Le paquebot - voilier de Boulogne

A la suite d'un (court) déplacement à Boulogne-Billancourt, j'en profite pour aller jeter un œil à la toute nouvelle Fondation Louis Vuitton, dans le Bois de Boulogne voisin. Au nord du bois, à la limite de Neuilly-sur-Seine et contiguë au jardin d'acclimatation, la construction de Frank Gehry, le célèbre architecte américain, est impressionnante. C'est un véritable paquebot de béton, d'un volume saisissant, qui a acquis une légèreté étonnante en se munissant de "voiles" de verre translucide qui enserrent le paquebot dans des écailles géantes. Les filtres colorées ajoutés par Daniel Buren sur ces voiles, selon ses immuables principes, achèvent le tableau en lui donnant une touche primesautière égayant le béton.
  

Il n'y a pas d'exposition en ce moment (la Collection Chtchoukine vient de fermer ses portes), l'avantage en étant que les lieux sont très calmes, que l'on peut se balader ad libitum dans la Fondation, et il y a de quoi y passer du temps.
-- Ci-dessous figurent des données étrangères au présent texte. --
107. 3-hydroxyacyl-CoA dehydrogenase (3-oxooctanoyl-CoA) (HACD3), EC 1.1.1.35
   3-Oxooctanoyl-CoA + H+ + NADH <=> (S)-3-Hydroxyoctanoyl-CoA + NAD+  (cytoplasm)
   Genes: (PFL_RS29165 or PFL_RS01490 or PFL_RS07465 or PFL_RS09240 or PFL_RS09785) and (PFL_RS07240 or PFL_RS09240)

108. 3-hydroxyacyl-CoA dehydratase (3-hydroxyoctanoyl-CoA) (ECOAH3), EC 4.2.1.17
   (S)-3-Hydroxyoctanoyl-CoA <=> H2O + trans-Oct-2-enoyl-CoA  (cytoplasm)
   Genes: PFL_RS15260 or PFL_RS07465 or PFL_RS24420 or PFL_RS09785 or PFL_RS13705 or PFL_RS01490

109. acyl-CoA dehydrogenase (octanoyl-CoA), reversed (ACOAD3rev), EC 1.3.8.7, 1.3.8.8
   H+ + NADH + trans-Oct-2-enoyl-CoA => NAD+ + Octanoyl-CoA (n-C8:0CoA)  (cytoplasm)
   Genes: PFL_RS06975

110. 3-hydroxyacyl-CoA dehydrogenase (3-oxodecanoyl-CoA) (HACD4), EC 1.1.1.35
   3-Oxodecanoyl-CoA + H+ + NADH <=> (S)-3-Hydroxydecanoyl-CoA + NAD+  (cytoplasm)
   Genes: (PFL_RS09785 or PFL_RS07465 or PFL_RS09240 or PFL_RS29165 or PFL_RS01490) and (PFL_RS09240 or PFL_RS07240)

111. 3-hydroxyacyl-CoA dehydratase (3-hydroxydecanoyl-CoA) (ECOAH4), EC 4.2.1.17
   (S)-3-Hydroxydecanoyl-CoA <=> trans-Dec-2-enoyl-CoA + H2O  (cytoplasm)
   Genes: PFL_RS15260 or PFL_RS07465 or PFL_RS24420 or PFL_RS13705 or PFL_RS09785 or PFL_RS01490

112. acyl-CoA dehydrogenase (decanoyl-CoA), reversed (ACOAD4rev), EC 1.3.8.7, 1.3.8.8
   trans-Dec-2-enoyl-CoA + H+ + NADH => Decanoyl-CoA (n-C10:0CoA) + NAD+  (cytoplasm)
   Genes: PFL_RS06975

113. 3-hydroxyacyl-CoA dehydrogenase (3-oxododecanoyl-CoA) (HACD5), EC 1.1.1.35
   3-Oxododecanoyl-CoA + H+ + NADH <=> (S)-3-Hydroxydodecanoyl-CoA + NAD+  (cytoplasm)
   Genes: (PFL_RS09240 or PFL_RS07240) and (PFL_RS29165 or PFL_RS01490 or PFL_RS09785 or PFL_RS07465 or PFL_RS09240)

114. 3-hydroxyacyl-CoA dehydratase (3-hydroxydodecanoyl-CoA) (ECOAH5), EC 4.2.1.17
   (S)-3-Hydroxydodecanoyl-CoA <=> trans-Dodec-2-enoyl-CoA + H2O  (cytoplasm)
   Genes: PFL_RS13705 or PFL_RS09785 or PFL_RS15260 or PFL_RS07465 or PFL_RS24420 or PFL_RS01490

115. acyl-CoA dehydrogenase (dodecanoyl-CoA), reversed (ACOAD5rev), EC 1.3.8.7, 1.3.8.8
   trans-Dodec-2-enoyl-CoA + H+ + NADH => Dodecanoyl-CoA (n-C12:0CoA) + NAD+  (cytoplasm)
   Genes: PFL_RS06975

116. 3-hydroxyacyl-CoA dehydrogenase (3-oxotetradecanoyl-CoA) (HACD6), EC 1.1.1.35
   3-Oxotetradecanoyl-CoA + H+ + NADH <=> (S)-3-Hydroxytetradecanoyl-CoA + NAD+  (cytoplasm)
   Genes: (PFL_RS07240 or PFL_RS09240) and (PFL_RS01490 or PFL_RS29165 or PFL_RS09785 or PFL_RS09240 or PFL_RS07465)

117. 3-hydroxyacyl-CoA dehydratase (3-hydroxytetradecanoyl-CoA) (ECOAH6), EC 4.2.1.17
   (S)-3-Hydroxytetradecanoyl-CoA <=> H2O + trans-Tetradec-2-enoyl-CoA  (cytoplasm)
   Genes: PFL_RS01490 or PFL_RS09785 or PFL_RS13705 or PFL_RS15260 or PFL_RS07465 or PFL_RS24420

118. acyl-CoA dehydrogenase (tetradecanoyl-CoA), reversed (ACOAD6rev), EC 1.3.8.7, 1.3.8.8
   H+ + NADH + trans-Tetradec-2-enoyl-CoA => NAD+ + Tetradecanoyl-CoA (n-C14:0CoA)  (cytoplasm)
   Genes: PFL_RS06975

119. 3-hydroxyacyl-CoA dehydrogenase (3-oxohexadecanoyl-CoA) (HACD7), EC 1.1.1.35
   3-oxopalmitoyl-CoA(4-) + H+ + NADH <=> (S)-3-Hydroxyhexadecanoyl-CoA + NAD+  (cytoplasm)
   Genes: (PFL_RS01490 or PFL_RS29165 or PFL_RS09785 or PFL_RS09240 or PFL_RS07465) and (PFL_RS09240 or PFL_RS07240)

120. 3-hydroxyacyl-CoA dehydratase (3-hydroxyhexadecanoyl-CoA) (ECOAH7), EC 4.2.1.17
   (S)-3-Hydroxyhexadecanoyl-CoA <=> H2O + trans-Hexadec-2-enoyl-CoA  (cytoplasm)
   Genes: PFL_RS15260 or PFL_RS24420 or PFL_RS07465 or PFL_RS09785 or PFL_RS13705 or PFL_RS01490

121. acyl-CoA dehydrogenase (hexadecanoyl-CoA), irreversible (ACOAD7i), EC 1.3.8.7, 1.3.8.8
   H+ + trans-Hexadec-2-enoyl-CoA + NADH => NAD+ + Palmitoyl-CoA (n-C16:0CoA)  (cytoplasm)
   Genes: PFL_RS06975

122. 3-hydroxyadipyl-CoA dehydrogenase (NADH) (HADPCOADH3), EC 1.1.1.35
   (3S)-3-Hydroxyadipyl-CoA + NAD+ => H+ + NADH + 3-Oxoadipyl-CoA  (cytoplasm)
   Genes: (PFL_RS07240 or PFL_RS09240) and (PFL_RS29165 or PFL_RS01490 or PFL_RS09785 or PFL_RS07465 or PFL_RS09240)

123. beta-ketoacyl-ACP synthase (KAS14), EC 2.3.1.41
   Acetyl-ACP + H+ + Malonyl-[acyl-carrier protein] => acyl carrier protein + Acetoacetyl-ACP + CO2  (cytoplasm)
   Genes: ((PFL_RS07730 or PFL_RS08350 or PFL_RS31080 or PFL_RS08195) and (PFL_RS09050 or PFL_RS17330)) or PFL_RS08745

124. 3-oxoacyl-[acyl-carrier-protein] reductase (n-C4:0) (3OAR40), EC 1.1.1.100
   Acetoacetyl-ACP + H+ + NADPH <=> (3R)-3-Hydroxyacyl-[acyl-carrier protein] + NADP+  (cytoplasm)
   Genes: PFL_RS09040 or PFL_RS14865 or PFL_RS08355 or PFL_RS24640 or PFL_RS06900 or PFL_RS03580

L'intérieur est monumental. En bas, une salle de spectacle au plancher en bois blond attend les concertistes, en offrant à travers ses larges baies vitrées des vues sur les plans d'eau entourant la Fondation, micro-océan sur lequel semble voguer le paquebot-voilier. Un ascenseur vous emmène en 2 temps 3 mouvements tout en haut, sur le pont supérieur serais-je tenté de dire. Un pont qui offre une vue magnifique sur les environs, juste en-dessous le Jardin d'Acclimatation, un peu plus loin la Défense et ses tours, de l'autre côté le Bois de Boulogne et Paris qui se profile au loin. Et ce pont n'est pas un désert minéral, puisque des jardins suspendus (sommes-nous dans un nouveau Babylone ?) nous accompagnent lorsque l'on monte et descend les marches qui relient les multiples niveaux de la grande terrasse. Au-dessus de nous, les pans colorés jouent de leur transparence pour engendrer des fluctuations de lumière quand le soleil le veut bien. On peut passer une bonne heure à profiter de cet endroit, quel bel endroit !
 





A l'intérieur, plusieurs mini-expositions décrivent la genèse des 
lieux, depuis les premiers dessins, très simples, de M. Gehry, accrochés aux murs, jusqu'à la conception assistée par ordinateur pour positionner les milliers de tonnes de béton nécessaires à la construction. D'étranges poissons (préhistoriques ?) lumineux nagent au-dessus du fort chic restaurant, une reproduction du bâtiment est suspendue au-dessus de nos têtes, des volumes inédits se répondent les uns aux autres, jusqu'au grand hall d'entrée où passent visiteurs et où s'activent les (nombreux) employés de la Fondation.